2023 comedy-horror, dir. Chris McKay, Nicholas Hoult, Awkwafina:
IMDb /
allmovie. What if
Dracula's servitor tried to get out from under his thumb?
It's a great idea. Renfield has been dominated by Dracula's
charisma, but finally wakes up to the fact that he's being a horrible
person serving a worse person, and tries to do something good instead.
And Hoult impressed me in Mad Max: Fury Road and the very early
Warm Bodies, in both of which he's also a put-upon guy who comes to
believe in his own value as a person. Awkwafina plays a cop obsessed
with taking down the crime family that killed her father; she was
decent in a small part in Ocean's 8. And in more minor roles, we
have Nicolas Cage as Dracula (he was the original choice to play him
in Shadow of the Vampire until Malkovich turned up), and Shohreh
Aghdashloo as the crime boss.
But while there's a very solid cast, we have an original pitch by the
guy who co-created The Walking Dead, turned into a script by one of
the writers on Rick and Morty, and directed by the guy who directed
Robot Chicken. Nothing is ever any more complex than it appears on
the surface. There are some potentially interesting concepts but none
of them is ever developed.
Also, we get Ben Schwarz as the crime boss's failson; he usually works
as a comedian and that's basically what he does here too. Someone as
ruthless as his mother is meant to be would have thrown him to the
sharks years ago.
Parts of it work even so. Renfield has been going to group therapy
sessions on toxic relationships, to locate people's toxic partners and
murder them to feed Dracula; but he gradually realises that this
applies to him too, that Dracula is using him not only as a servant
but to feed his own narcissism. If this film has a message at all,
it's "talking out your problems is good".

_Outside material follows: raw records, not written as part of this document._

Amino acid metabolism > biosynthesis > shikimate family > tryptophan > indole-3-glycerol phosphate synthase
Anthoceros agrestis, MapMan bin assignment (PLAZA 5.0)

Identifier: 4.1.5.3.4
Parent terms: is a Amino acid metabolism > biosynthesis > shikimate family > tryptophan

Genes assigned to this bin (1):
- AagrBONN_evm.TU.Sc2ySwM_344.1836
# Amino acid metabolism > biosynthesis > glutamate family > glutamate-derived amino acids > ornithine

Organism: Magnolia biondii
Source: MapMan bin assignment (PLAZA 5.0)

Amino acid metabolism > biosynthesis > glutamate family > glutamate-derived amino acids > ornithine > N-acetylglutamate-5-phosphate reductase (1):
MBI16_g19905_MAGBIO

Amino acid metabolism > biosynthesis > glutamate family > glutamate-derived amino acids > ornithine > N2-acetylornithine:glutamate acetyltransferase (1):
- MBI14_g24308_MAGBIO

Identifier: 4.1.1.1.1
Parent terms: is a Amino acid metabolism > biosynthesis > glutamate family > glutamate-derived amino acids
Child terms with annotated genes: Amino acid metabolism > biosynthesis > glutamate family > glutamate-derived amino acids > ornithine > N-acetylglutamate-5-phosphate reductase (1); Amino acid metabolism > biosynthesis > glutamate family > glutamate-derived amino acids > ornithine > N2-acetylornithine:glutamate acetyltransferase (1)
Organism: Eragrostis curvula
Source: MapMan bin assignment (PLAZA 5.0)

Genes assigned to this bin (2):
- EJB05_36652
- EJB05_46295

MapMan bin: External stimuli response > symbiont > arbuscule branching > RAM1-dependent transcription factor (WRI5)
Identifier: 26.10.2.2
Parent terms: is a External stimuli response > symbiont > arbuscule branching
# Sulfur metabolism - Ferroplasma acidarmanus
KEGG pathway fac00920
Organism: Ferroplasma acidarmanus (Prokaryotes > Archaea > Thermoplasmatota > Ferroplasma)
Class: Metabolism > Energy metabolism

[Reactions]
Sulfate <=> Adenylyl sulfate. ATP + Sulfate <=> Diphosphate + Adenylyl sulfate (R00529, EC 2.7.7.4). Catalysed by sulfate adenylyltransferase: FACI_IFERC01G1192.
3'-Phosphoadenylyl sulfate => Sulfite. Thioredoxin + 3'-Phosphoadenylyl sulfate <=> Thioredoxin disulfide + Sulfite + Adenosine 3',5'-bisphosphate (R02021, EC 1.8.4.8). Catalysed by phosphoadenosine phosphosulfate reductase: FACI_IFERC01G1193.
O-Acetyl-L-serine + Hydrogen sulfide => L-Cysteine. O-Acetyl-L-serine + Hydrogen sulfide <=> L-Cysteine + Acetate (R00897, EC 2.5.1.47). Catalysed by cysteine synthase: FACI_IFERC01G0253, FACI_IFERC01G1859.
O-Succinyl-L-homoserine + Hydrogen sulfide => Succinate + L-Homocysteine. O-Succinyl-L-homoserine + Hydrogen sulfide <=> L-Homocysteine + Succinate (R01288, EC 2.5.1.48). Catalysed by cystathionine gamma-synthase: FACI_IFERC01G0923, FACI_IFERC01G1268.
Hydrogen sulfide => Polysulfide. n Hydrogen sulfide + n Quinone <=> Polysulfide + n Hydroquinone (R10152, EC 1.8.5.4). Catalysed by sulfide:quinone oxidoreductase: FACI_IFERC01G0954, FACI_IFERC01G1329.
Sulfur => Hydrogen sulfide + Sulfite. 4 Sulfur + 4 H2O + Oxygen <=> 2 Hydrogen sulfide + 2 Sulfite (R07365, EC 1.13.11.55). Catalysed by sulfur oxygenase/reductase: FACI_IFERC01G1555.
Sulfur => Hydrogen sulfide. Hydrogen sulfide + NAD+ <=> Sulfur + NADH + H+ (R10419, EC 1.8.1.18). Catalysed by CoA-dependent NAD(P)H sulfur oxidoreductase: FACI_IFERC01G0306.
Sulfur => Hydrogen sulfide. Hydrogen sulfide + NADP+ <=> Sulfur + NADPH + H+ (R10438, EC 1.8.1.18). Catalysed by CoA-dependent NAD(P)H sulfur oxidoreductase: FACI_IFERC01G0306.

[Modules complete in this genome]
Sulfur reduction, sulfur => sulfide (M00986)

But there's also a surprising amount of gore, shot in a comedy excess
mode, and that didn't work as well for me.
Whenever Cage and Aghdashloo are on screen together, there's a strong
sense of "quiet down children, the grown-ups are acting now". Frankly
I'd have liked to see more of them and less of the young pretty
people. This could have been a great film, but it uses easy action
cliché to paper over the lack of thought.
I talk about this film further on
Ribbon of Memes.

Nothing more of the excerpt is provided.